---------- MATERIAL PROVIDED ----------
FAM168B (Homo sapiens): relations recorded in curated interaction databases

FAM168B interacts with AGXT (IntAct/BioGRID) [PMID 32296183]; ARID5A (IntAct/BioGRID) [PMID 32296183]; BAG3 (IntAct/BioGRID) [PMID 32296183]; CAMK2A (IntAct/BioGRID) [PMID 32296183]; CCNK (IntAct/BioGRID) [PMID 32296183]; CSTF2 (IntAct/BioGRID) [PMID 32296183]; CSTF2T (IntAct/BioGRID) [PMID 32296183]; EGLN3 (IntAct/BioGRID) [PMID 26972000, 32296183]; ENG (IntAct/BioGRID) [PMID 31540324]; FAM168A (IntAct/BioGRID) [PMID 32296183]; FAM222B (IntAct/BioGRID) [PMID 32296183]; FGFR3 (IntAct) [PMID 32814053]; FOXH1 (IntAct/BioGRID) [PMID 32296183]; FOXI1 (IntAct/BioGRID) [PMID 32296183]; GLIS2 (IntAct/BioGRID) [PMID 32296183]; GPS2 (IntAct/BioGRID) [PMID 32296183]; HNRNPH1 (BioGRID) [PMID 26760575]; HOXB9 (IntAct/BioGRID) [PMID 32296183]; HSF4 (IntAct/BioGRID) [PMID 32296183]; IFIH1 (IntAct) [PMID 29251827]; KLF11 (IntAct) [PMID 32814053]; KRTAP26-1 (IntAct/BioGRID) [PMID 32296183]; LASP1 (IntAct/BioGRID) [PMID 32296183]; MED25 (IntAct/BioGRID) [PMID 32296183]; MSRB3 (IntAct/BioGRID) [PMID 32296183].
FAM168B interacts with MYCN (BioGRID) [PMID 35013218]; MYOZ3 (IntAct/BioGRID) [PMID 32296183]; NEDD9 (IntAct/BioGRID) [PMID 32296183]; NUP58 (IntAct) [PMID 32814053]; OTX1 (IntAct/BioGRID) [PMID 32296183]; PARP2 (IntAct) [PMID 21812934]; PATZ1 (IntAct/BioGRID) [PMID 32296183]; PITX1 (IntAct/BioGRID) [PMID 32296183]; POGZ (IntAct/BioGRID) [PMID 32296183]; POM121 (IntAct/BioGRID) [PMID 32296183]; POM121C (BioGRID) [PMID 32296183]; PRR35 (IntAct/BioGRID) [PMID 32296183]; RAMAC (IntAct/BioGRID) [PMID 32296183]; RBFOX2 (IntAct/BioGRID) [PMID 32296183]; RHOXF2 (IntAct/BioGRID) [PMID 32296183]; RIGI (BioGRID) [PMID 32513696]; ROR2 (IntAct/BioGRID) [PMID 32296183]; SAMD7 (IntAct/BioGRID) [PMID 32296183]; SAXO4 (IntAct/BioGRID) [PMID 32296183]; SNRPB (IntAct/BioGRID) [PMID 32296183]; SNRPC (IntAct/BioGRID) [PMID 32296183]; SPAG8 (IntAct/BioGRID) [PMID 32296183]; TCF7L2 (IntAct/BioGRID) [PMID 32296183]; TENT5B (IntAct/BioGRID) [PMID 32296183]; TIAL1 (IntAct/BioGRID) [PMID 32296183].
FAM168B interacts with TLE5 (IntAct/BioGRID) [PMID 32296183]; TLX3 (IntAct/BioGRID) [PMID 32296183]; TRIM25 (BioGRID) [PMID 29117863]; UBAP2 (IntAct/BioGRID) [PMID 32296183]; VENTX (IntAct/BioGRID) [PMID 32296183]; VEZF1 (IntAct/BioGRID) [PMID 32296183]; VGLL3 (IntAct/BioGRID) [PMID 32296183]; VPS37C (IntAct/BioGRID) [PMID 32296183]; WDR25 (IntAct/BioGRID) [PMID 32296183]; YPEL3 (BioGRID) [PMID 32296183]; ZC3H10 (IntAct/BioGRID) [PMID 32296183]; ZIC1 (IntAct/BioGRID) [PMID 32296183].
----------
= DIRECTIONS =
Retype every line of the listing above exactly as given.

= SOLUTION TO THE EXERCISE =
FAM168B (Homo sapiens): relations recorded in curated interaction databases

FAM168B interacts with AGXT (IntAct/BioGRID) [PMID 32296183]; ARID5A (IntAct/BioGRID) [PMID 32296183]; BAG3 (IntAct/BioGRID) [PMID 32296183]; CAMK2A (IntAct/BioGRID) [PMID 32296183]; CCNK (IntAct/BioGRID) [PMID 32296183]; CSTF2 (IntAct/BioGRID) [PMID 32296183]; CSTF2T (IntAct/BioGRID) [PMID 32296183]; EGLN3 (IntAct/BioGRID) [PMID 26972000, 32296183]; ENG (IntAct/BioGRID) [PMID 31540324]; FAM168A (IntAct/BioGRID) [PMID 32296183]; FAM222B (IntAct/BioGRID) [PMID 32296183]; FGFR3 (IntAct) [PMID 32814053]; FOXH1 (IntAct/BioGRID) [PMID 32296183]; FOXI1 (IntAct/BioGRID) [PMID 32296183]; GLIS2 (IntAct/BioGRID) [PMID 32296183]; GPS2 (IntAct/BioGRID) [PMID 32296183]; HNRNPH1 (BioGRID) [PMID 26760575]; HOXB9 (IntAct/BioGRID) [PMID 32296183]; HSF4 (IntAct/BioGRID) [PMID 32296183]; IFIH1 (IntAct) [PMID 29251827]; KLF11 (IntAct) [PMID 32814053]; KRTAP26-1 (IntAct/BioGRID) [PMID 32296183]; LASP1 (IntAct/BioGRID) [PMID 32296183]; MED25 (IntAct/BioGRID) [PMID 32296183]; MSRB3 (IntAct/BioGRID) [PMID 32296183].
FAM168B interacts with MYCN (BioGRID) [PMID 35013218]; MYOZ3 (IntAct/BioGRID) [PMID 32296183]; NEDD9 (IntAct/BioGRID) [PMID 32296183]; NUP58 (IntAct) [PMID 32814053]; OTX1 (IntAct/BioGRID) [PMID 32296183]; PARP2 (IntAct) [PMID 21812934]; PATZ1 (IntAct/BioGRID) [PMID 32296183]; PITX1 (IntAct/BioGRID) [PMID 32296183]; POGZ (IntAct/BioGRID) [PMID 32296183]; POM121 (IntAct/BioGRID) [PMID 32296183]; POM121C (BioGRID) [PMID 32296183]; PRR35 (IntAct/BioGRID) [PMID 32296183]; RAMAC (IntAct/BioGRID) [PMID 32296183]; RBFOX2 (IntAct/BioGRID) [PMID 32296183]; RHOXF2 (IntAct/BioGRID) [PMID 32296183]; RIGI (BioGRID) [PMID 32513696]; ROR2 (IntAct/BioGRID) [PMID 32296183]; SAMD7 (IntAct/BioGRID) [PMID 32296183]; SAXO4 (IntAct/BioGRID) [PMID 32296183]; SNRPB (IntAct/BioGRID) [PMID 32296183]; SNRPC (IntAct/BioGRID) [PMID 32296183]; SPAG8 (IntAct/BioGRID) [PMID 32296183]; TCF7L2 (IntAct/BioGRID) [PMID 32296183]; TENT5B (IntAct/BioGRID) [PMID 32296183]; TIAL1 (IntAct/BioGRID) [PMID 32296183].
FAM168B interacts with TLE5 (IntAct/BioGRID) [PMID 32296183]; TLX3 (IntAct/BioGRID) [PMID 32296183]; TRIM25 (BioGRID) [PMID 29117863]; UBAP2 (IntAct/BioGRID) [PMID 32296183]; VENTX (IntAct/BioGRID) [PMID 32296183]; VEZF1 (IntAct/BioGRID) [PMID 32296183]; VGLL3 (IntAct/BioGRID) [PMID 32296183]; VPS37C (IntAct/BioGRID) [PMID 32296183]; WDR25 (IntAct/BioGRID) [PMID 32296183]; YPEL3 (BioGRID) [PMID 32296183]; ZC3H10 (IntAct/BioGRID) [PMID 32296183]; ZIC1 (IntAct/BioGRID) [PMID 32296183].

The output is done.